## Task to complete
Your answer should be only the lines below from the one with "Source: miEAA, GO Annotations indirect mature" to the one with "microRNA set: postsynaptic", repeated exactly, ends included.
[[ Task data, beginning ]]
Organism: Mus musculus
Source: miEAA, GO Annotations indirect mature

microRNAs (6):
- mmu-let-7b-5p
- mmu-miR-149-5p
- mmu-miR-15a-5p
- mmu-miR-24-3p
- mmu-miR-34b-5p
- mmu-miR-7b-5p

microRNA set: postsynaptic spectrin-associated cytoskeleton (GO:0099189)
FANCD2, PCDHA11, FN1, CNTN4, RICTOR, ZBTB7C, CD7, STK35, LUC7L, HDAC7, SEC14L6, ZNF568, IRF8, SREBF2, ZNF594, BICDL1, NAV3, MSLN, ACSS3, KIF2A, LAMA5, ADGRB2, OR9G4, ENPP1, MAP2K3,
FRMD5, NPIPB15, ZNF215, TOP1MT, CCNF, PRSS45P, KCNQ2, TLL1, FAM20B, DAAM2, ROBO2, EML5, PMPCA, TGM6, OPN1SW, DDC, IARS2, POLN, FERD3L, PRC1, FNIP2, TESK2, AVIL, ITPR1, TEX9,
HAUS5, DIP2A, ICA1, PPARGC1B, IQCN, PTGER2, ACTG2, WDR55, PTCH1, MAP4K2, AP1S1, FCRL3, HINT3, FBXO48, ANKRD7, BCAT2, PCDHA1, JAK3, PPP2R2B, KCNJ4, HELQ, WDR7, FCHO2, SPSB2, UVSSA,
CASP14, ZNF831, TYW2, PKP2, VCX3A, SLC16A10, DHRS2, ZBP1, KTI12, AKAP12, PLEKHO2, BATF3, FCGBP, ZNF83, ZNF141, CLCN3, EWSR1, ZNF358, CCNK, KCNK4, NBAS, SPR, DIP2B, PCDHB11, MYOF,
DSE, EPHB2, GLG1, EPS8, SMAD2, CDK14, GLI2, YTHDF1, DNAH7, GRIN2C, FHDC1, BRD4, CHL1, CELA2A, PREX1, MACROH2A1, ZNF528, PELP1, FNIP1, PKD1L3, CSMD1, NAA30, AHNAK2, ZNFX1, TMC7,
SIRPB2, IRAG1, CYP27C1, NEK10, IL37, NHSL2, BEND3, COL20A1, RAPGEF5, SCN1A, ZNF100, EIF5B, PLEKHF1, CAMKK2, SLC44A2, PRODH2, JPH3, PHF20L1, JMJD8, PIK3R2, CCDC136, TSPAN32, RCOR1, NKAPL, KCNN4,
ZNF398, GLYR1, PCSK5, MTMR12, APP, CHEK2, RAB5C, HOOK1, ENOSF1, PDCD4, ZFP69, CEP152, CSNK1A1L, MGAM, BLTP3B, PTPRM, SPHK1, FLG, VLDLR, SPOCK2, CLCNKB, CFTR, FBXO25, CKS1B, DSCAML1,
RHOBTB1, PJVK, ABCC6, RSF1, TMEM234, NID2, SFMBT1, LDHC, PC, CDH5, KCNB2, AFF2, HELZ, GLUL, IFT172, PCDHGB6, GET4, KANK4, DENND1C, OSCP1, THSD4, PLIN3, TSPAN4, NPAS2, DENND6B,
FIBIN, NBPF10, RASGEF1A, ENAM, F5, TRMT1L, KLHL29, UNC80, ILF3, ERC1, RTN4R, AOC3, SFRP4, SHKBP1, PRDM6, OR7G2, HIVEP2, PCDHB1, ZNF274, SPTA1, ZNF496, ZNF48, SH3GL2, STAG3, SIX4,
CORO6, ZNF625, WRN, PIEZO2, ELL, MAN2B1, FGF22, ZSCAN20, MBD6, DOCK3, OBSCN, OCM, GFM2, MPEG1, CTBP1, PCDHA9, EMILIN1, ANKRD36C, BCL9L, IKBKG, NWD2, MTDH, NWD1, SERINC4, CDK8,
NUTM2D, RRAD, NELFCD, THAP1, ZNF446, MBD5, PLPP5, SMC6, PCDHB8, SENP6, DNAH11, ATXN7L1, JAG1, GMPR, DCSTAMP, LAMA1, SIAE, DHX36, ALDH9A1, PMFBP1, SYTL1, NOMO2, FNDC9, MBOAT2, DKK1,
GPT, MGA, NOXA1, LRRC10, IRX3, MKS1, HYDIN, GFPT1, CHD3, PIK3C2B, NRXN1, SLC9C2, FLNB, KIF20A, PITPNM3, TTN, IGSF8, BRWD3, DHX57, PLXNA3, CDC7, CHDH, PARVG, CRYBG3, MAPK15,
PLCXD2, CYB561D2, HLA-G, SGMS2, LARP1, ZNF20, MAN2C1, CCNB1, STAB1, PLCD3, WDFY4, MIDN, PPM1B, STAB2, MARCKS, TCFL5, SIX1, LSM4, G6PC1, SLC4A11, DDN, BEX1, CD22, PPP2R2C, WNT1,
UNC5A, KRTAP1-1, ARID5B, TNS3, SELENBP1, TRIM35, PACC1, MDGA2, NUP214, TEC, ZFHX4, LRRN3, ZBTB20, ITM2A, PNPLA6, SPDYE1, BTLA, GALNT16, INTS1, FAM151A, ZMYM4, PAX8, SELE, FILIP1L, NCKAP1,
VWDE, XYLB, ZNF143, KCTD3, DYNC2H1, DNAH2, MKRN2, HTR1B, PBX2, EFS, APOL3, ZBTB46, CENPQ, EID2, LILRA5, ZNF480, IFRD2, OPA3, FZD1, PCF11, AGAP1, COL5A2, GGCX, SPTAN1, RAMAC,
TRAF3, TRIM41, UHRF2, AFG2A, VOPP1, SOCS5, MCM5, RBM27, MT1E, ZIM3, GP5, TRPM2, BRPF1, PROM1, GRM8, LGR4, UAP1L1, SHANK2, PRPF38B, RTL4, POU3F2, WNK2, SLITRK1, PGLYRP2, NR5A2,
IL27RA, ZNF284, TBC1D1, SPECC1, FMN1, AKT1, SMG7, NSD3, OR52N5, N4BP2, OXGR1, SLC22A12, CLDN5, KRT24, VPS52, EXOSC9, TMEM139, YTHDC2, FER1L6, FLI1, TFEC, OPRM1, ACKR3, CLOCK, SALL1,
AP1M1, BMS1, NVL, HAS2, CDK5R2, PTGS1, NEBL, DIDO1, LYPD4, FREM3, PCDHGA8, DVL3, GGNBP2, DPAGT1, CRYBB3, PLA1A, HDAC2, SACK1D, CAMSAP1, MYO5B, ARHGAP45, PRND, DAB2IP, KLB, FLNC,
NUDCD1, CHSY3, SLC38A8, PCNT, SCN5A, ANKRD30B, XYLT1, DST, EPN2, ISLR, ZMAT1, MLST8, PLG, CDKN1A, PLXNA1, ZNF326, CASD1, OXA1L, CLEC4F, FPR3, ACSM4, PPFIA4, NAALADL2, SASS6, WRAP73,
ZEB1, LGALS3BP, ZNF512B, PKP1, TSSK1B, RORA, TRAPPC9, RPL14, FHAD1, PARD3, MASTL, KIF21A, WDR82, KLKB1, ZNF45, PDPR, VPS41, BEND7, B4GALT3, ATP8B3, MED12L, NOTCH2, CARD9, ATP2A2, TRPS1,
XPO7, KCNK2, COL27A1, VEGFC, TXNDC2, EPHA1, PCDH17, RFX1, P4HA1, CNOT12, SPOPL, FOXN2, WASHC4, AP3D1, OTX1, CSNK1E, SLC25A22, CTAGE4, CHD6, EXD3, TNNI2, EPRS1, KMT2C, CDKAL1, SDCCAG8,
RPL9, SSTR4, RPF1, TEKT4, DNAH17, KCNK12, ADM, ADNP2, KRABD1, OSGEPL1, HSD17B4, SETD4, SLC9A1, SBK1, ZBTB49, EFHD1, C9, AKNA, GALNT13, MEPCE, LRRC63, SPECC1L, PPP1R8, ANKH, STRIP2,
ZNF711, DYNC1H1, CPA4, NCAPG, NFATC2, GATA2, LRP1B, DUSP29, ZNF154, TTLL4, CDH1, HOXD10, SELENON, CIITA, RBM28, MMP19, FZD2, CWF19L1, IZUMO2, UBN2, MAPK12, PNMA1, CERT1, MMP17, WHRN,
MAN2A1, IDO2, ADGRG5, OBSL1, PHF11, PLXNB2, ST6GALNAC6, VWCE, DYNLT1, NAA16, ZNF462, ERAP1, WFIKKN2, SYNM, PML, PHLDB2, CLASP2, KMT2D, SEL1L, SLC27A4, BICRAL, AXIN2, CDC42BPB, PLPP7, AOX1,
[[ Task data, end ]]
## Response area
Source: miEAA, GO Annotations indirect mature

microRNAs (6):
- mmu-let-7b-5p
- mmu-miR-149-5p
- mmu-miR-15a-5p
- mmu-miR-24-3p
- mmu-miR-34b-5p
- mmu-miR-7b-5p

microRNA set: postsynaptic spectrin-associated cytoskeleton (GO:0099189)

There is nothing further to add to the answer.